*** Begin section ***

One subsystem of iAB_RBC_283_20260219_2736 (ranaabarghout/kinGEMs), a genome-scale metabolic model of an organism or community that the file does not name: 16 reactions and 23 genes.
The model file names no subsystems; reactions are grouped by the subsystem or pathway that their identifiers have in BiGG, VMH, KEGG or MetaCyc.

- N-Acetylneuraminate -> N-Acetyl-D-mannosamine + Pyruvate in the cytosol. N-Acetylneuraminate lyase (EC 4.1.3.3), encoded by NANS [Nans_AT1].
- N-Acetyl-D-mannosamine + ATP -> N-Acetyl-D-mannosamine 6-phosphate + ADP + H+ in the cytosol. N-acetyl-D-mannosamine kinase (EC 2.7.1.60), encoded by NAGK [Nagk_AT1].
- N-Acetyl-D-glucosamine 6-phosphate + H2O -> Acetate + D-Glucosamine 6-phosphate in the cytosol. N-acetylglucosamine-6-phosphate deacetylase (EC 3.5.1.25), encoded by Cgi_14_AT1.
- D-Glucosamine 6-phosphate + H2O -> D-Fructose 6-phosphate + Ammonium in the cytosol. Glucosamine-6-phosphate deaminase (EC 3.5.99.6), encoded by GNPDA1 [Gnpda1_AT1].
- Acetaldehyde + H2O + Nicotinamide adenine dinucleotide -> Acetate + 2 H+ + Nicotinamide adenine dinucleotide - reduced in the cytosol. Aldehyde dehydrogenase (acetaldehyde, NAD) (EC 1.2.1.3, 1.2.1.5), encoded by ALDH1A2 [Aldh1a2_AT2] or ALDH3A1 [Aldh3a1_AT1] or ALDH9A1 [Aldh9a1_AT1] or ALDH1A1 [Aldh1a1_AT1].
- ATP + D-Mannose -> ADP + H+ + D-Mannose 6-phosphate in the cytosol. Hexokinase (D-mannose:ATP) (EC 2.7.1.1, 2.7.1.7), encoded by HK1 [Hk1_AT1] or HK1 [Hk1_AT3] or HK1 [Hk1_AT4] or HK1 [Hk1_AT2] or HK1 [Hk1_AT5] or HK3 [Hk3_AT1] or Flj22761_AT1 or HK2 [Hk2_AT1].
- D-Mannose 6-phosphate -> D-Fructose 6-phosphate in the cytosol. Mannose-6-phosphate isomerase (EC 5.3.1.8), encoded by MPI [Mpi_AT1].
- ATP + D-Fructose -> ADP + D-Fructose 6-phosphate + H+ in the cytosol. Hexokinase (D-fructose:ATP) (EC 2.7.1.1, 2.7.1.4), encoded by HK1 [Hk1_AT4] or HK3 [Hk3_AT1] or HK1 [Hk1_AT1] or HK1 [Hk1_AT5] or HK2 [Hk2_AT1] or HK1 [Hk1_AT3] or Flj22761_AT1 or HK1 [Hk1_AT2].
- ATP + D-Galactose -> ADP + Alpha-D-Galactose 1-phosphate + H+ in the cytosol. Galactokinase (EC 2.7.1.6), encoded by GALK1 [Galk1_AT1].
- Alpha-D-Galactose 1-phosphate + UDPglucose -> D-Glucose 1-phosphate + UDPgalactose in the cytosol. UDPglucose--hexose-1-phosphate uridylyltransferase (EC 2.7.7.12), encoded by GALT [Galt_AT1] or GALT [Galt_AT2] or GALT [Galt_AT3].
- D-Glucose 1-phosphate -> D-Glucose 6-phosphate in the cytosol. Phosphoglucomutase (EC 5.4.2.2, 5.4.2.8, 5.4.2.5), encoded by PGM2.
- ATP + Glycerol -> ADP + Glycerol 3-phosphate + H+ in the cytosol. Glycerol kinase (EC 2.7.1.30), encoded by Gkp3_AT1 or GK [Gk_AT1] or GK [Gk_AT2] or GK2 [Gk2_AT1].
- Alpha-D-Ribose 1-phosphate -> Alpha-D-Ribose 5-phosphate in the cytosol. Phosphopentomutase (EC 5.4.2.7, 5.4.2.2), encoded by PGM1 [Pgm1_AT1].
- D-Mannose 1-phosphate -> D-Mannose 6-phosphate in the cytosol. Phosphomannomutase (EC 5.4.2.8), encoded by PGM2 or PMM2 [Pmm2_AT1].
- UDPglucose -> UDPgalactose in the cytosol. UDPglucose 4-epimerase (EC 5.1.3.2), encoded by GALE [Gale_AT2] or GALE [Gale_AT1].
- ATP + D-Xylulose -> ADP + H+ + D-Xylulose 5-phosphate in the cytosol. Xylulokinase (EC 2.7.1.17), encoded by XYLB [Xylb_AT1].

Subsystem: Alternate Carbon Metabolism
Lactobacillus plantarum strain A6 (Tjmoutinho/Lactobacillus): Lysine degradation
Organism: Lactiplantibacillus plantarum
3 reactions and 2 genes.
The model file names no subsystems; reactions are grouped by the subsystem or pathway that their identifiers have in BiGG, VMH, KEGG or MetaCyc.

- L-3-Aminobutyryl-CoA <=> NH3 + H+ + Crotonyl-CoA in the cytosol. L-3-Aminobutyryl-CoA ammonia-lyase (EC 4.3.1.14), encoded by 1590_._547_._peg_._2159.
- 2-Oxo-6-aminocaproate => H2O + H+ + delta1-Piperideine-2-carboxylate in the cytosol. 6-Amino-2-oxohexanoate cyclation, no gene assigned.
- H2O + NADP + Lysopine <=> NADPH + Pyruvate + L-Lysine + H+ in the cytosol. N2-(D-1-carboxylethyl)-L-lysine:NADP+ oxidoreductase (L-lysine-forming) (EC 1.5.1.16), encoded by 1590_._547_._peg_._2052.

Genes: 1590_._547_._peg_._2159, 1590_._547_._peg_._2052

*** End section ***

Problem requirements: Print only what lies in the material above starting at the line with "- N-Acetylneuraminate ->" and ending at the line with "- Acetaldehyde +", every line exactly as given.

Solution to this problem:
- N-Acetylneuraminate -> N-Acetyl-D-mannosamine + Pyruvate in the cytosol. N-Acetylneuraminate lyase (EC 4.1.3.3), encoded by NANS [Nans_AT1].
- N-Acetyl-D-mannosamine + ATP -> N-Acetyl-D-mannosamine 6-phosphate + ADP + H+ in the cytosol. N-acetyl-D-mannosamine kinase (EC 2.7.1.60), encoded by NAGK [Nagk_AT1].
- N-Acetyl-D-glucosamine 6-phosphate + H2O -> Acetate + D-Glucosamine 6-phosphate in the cytosol. N-acetylglucosamine-6-phosphate deacetylase (EC 3.5.1.25), encoded by Cgi_14_AT1.
- D-Glucosamine 6-phosphate + H2O -> D-Fructose 6-phosphate + Ammonium in the cytosol. Glucosamine-6-phosphate deaminase (EC 3.5.99.6), encoded by GNPDA1 [Gnpda1_AT1].
- Acetaldehyde + H2O + Nicotinamide adenine dinucleotide -> Acetate + 2 H+ + Nicotinamide adenine dinucleotide - reduced in the cytosol. Aldehyde dehydrogenase (acetaldehyde, NAD) (EC 1.2.1.3, 1.2.1.5), encoded by ALDH1A2 [Aldh1a2_AT2] or ALDH3A1 [Aldh3a1_AT1] or ALDH9A1 [Aldh9a1_AT1] or ALDH1A1 [Aldh1a1_AT1].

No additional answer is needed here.